街上又跑來了一群太尉府的人,倉皇的喊著:「快!快救駕!」混亂之中看不清太子和太子妃在哪裡,也無暇詢問,只能加入戰團胡亂的廝殺。
太極殿前,百餘司馬瑋的手下緊張的盯著大殿內,幾十個太尉府的人持刀與殿外的人對峙,怎麼也不肯讓出大殿的入口。
太極殿內,百餘司馬瑋的手下或緊張的攔在胡問靜身前,或護衛著司馬瑋,或持刀脅迫著司馬炎和賈充。人人都盯著胡問靜,殿外的人厲聲叫著:「再敢靠近一步就殺了你們!」
太尉府的人不過只有幾十個人,又要提防太極殿內的人,又要守住門口,司馬瑋的手下里里外外有兩百多人了,若不是怕亂戰之中胡問靜傷了司馬瑋,早就一擁而上殺了胡問靜了,小小的太極殿內若是擠了數百人,密密麻麻的毫無騰挪餘地,胡問靜武功再好都只有死路一條。
司馬瑋心中沉吟,他若是呼喚大殿外的百餘人殺入大殿,內外夾擊,胡問靜真的能夠在一瞬間突破幾十人的阻攔殺了他?
胡問靜盯著司馬瑋的眼睛,又踏出了一步,冷冷的道:「你怎麼還不殺了陛下和太尉?我都等的心煩了。」
司馬瑋心中亂極了,胡問靜難道不該想盡辦法救人嗎?難道不該憤怒的威脅他,「敢動陛下和太尉一根毫毛就將你碎屍萬段」嗎?為什麼一點點都不在乎司馬炎和賈充的死活?
任愷冷笑了,司馬瑋真是愚蠢到了極點,他道:「始平王殿下不用怕,胡問靜是故意裝出來的。」就這麼幾句話就讓任愷的胸口巨疼,肋骨折斷之下似乎多說幾句話都疼得厲害,但是任愷依然冷笑著看著胡問靜,眼神中充滿了睿智和嘲諷:「胡問靜怎麼會不在乎陛下和賈太尉的死活?她只是故意假裝不在乎陛下和賈充的死活,只要你猶豫了,不敢動手了,那麼她就贏了。
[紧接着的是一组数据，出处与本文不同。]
Thiamine diphosphate biosynthesis in Neisseria elongata subsp. glycolytica ATCC 29315

Class: Cofactor biosynthesis. Proteins placed by automatic annotation (unreviewed entries).

Sub-pathway: thiamine phosphate from 4-amino-2-methyl-5-diphosphomethylpyrimidine and 4-methyl-5-(2-phosphoethyl)-thiazole
Step 1 of 1: thiamine phosphate synthase (EC 2.5.1.3). Genes: thiE (NELON_02170, D4DMG1)
  2-(2-carboxy-4-methylthiazol-5-yl)ethyl phosphate + 4-amino-2-methyl-5-(diphosphooxymethyl)pyrimidine + 2 H(+) = thiamine phosphate + CO2 + diphosphate [RHEA:47848]
  2-[(2R,5Z)-2-carboxy-4-methylthiazol-5(2H)-ylidene]ethyl phosphate + 4-amino-2-methyl-5-(diphosphooxymethyl)pyrimidine + 2 H(+) = thiamine phosphate + CO2 + diphosphate [RHEA:47844]
  4-methyl-5-(2-phosphooxyethyl)-thiazole + 4-amino-2-methyl-5-(diphosphooxymethyl)pyrimidine + H(+) = thiamine phosphate + diphosphate [RHEA:22328]

Sub-pathway: thiamine diphosphate from thiamine phosphate
Step 1 of 1: thiamine-phosphate kinase (EC 2.7.4.16). Genes: thiL (NELON_10945, D4DT23)
  thiamine phosphate + ATP = thiamine diphosphate + ADP [RHEA:15913]

Not placed at a step:
Member: phosphomethylpyrimidine synthase (EC 4.1.99.17). Genes: thiC (NELON_11175, D4DM81)
  5-amino-1-(5-phospho-beta-D-ribosyl)imidazole + S-adenosyl-L-methionine = 4-amino-2-methyl-5-(phosphooxymethyl)pyrimidine + CO + 5'-deoxyadenosine + formate + L-methionine + 3 H(+) [RHEA:24840]
Member: thiazole synthase (EC 2.8.1.10). Genes: thiG (NELON_02160, D4DMF8)
  [ThiS sulfur-carrier protein]-C-terminal-Gly-aminoethanethioate + 2-iminoacetate + 1-deoxy-D-xylulose 5-phosphate = [ThiS sulfur-carrier protein]-C-terminal Gly-Gly + 2-[(2R,5Z)-2-carboxy-4-methylthiazol-5(2H)-ylidene]ethyl phosphate + 2 H2O + H(+) [RHEA:26297]
Other members. Genes: NELON_03730 (D4DQW3)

」任愷微笑著看著胡問靜,不過如此。
賈南風惡狠狠的盯著任愷,若不是此刻事情危急,她不敢打亂了胡問靜的節奏,她就要指著任愷的鼻子大罵,「任老賊,你忒麼的去食屎!」一大群太尉府的人同樣暗暗嘆息,胡問靜出人意外的假裝不在意陛下和賈太尉的死活,只要司馬瑋猶豫了那麼幾秒鐘,胡問靜就能抓住機會瞬間衝過去將人救出來了,真是可惜。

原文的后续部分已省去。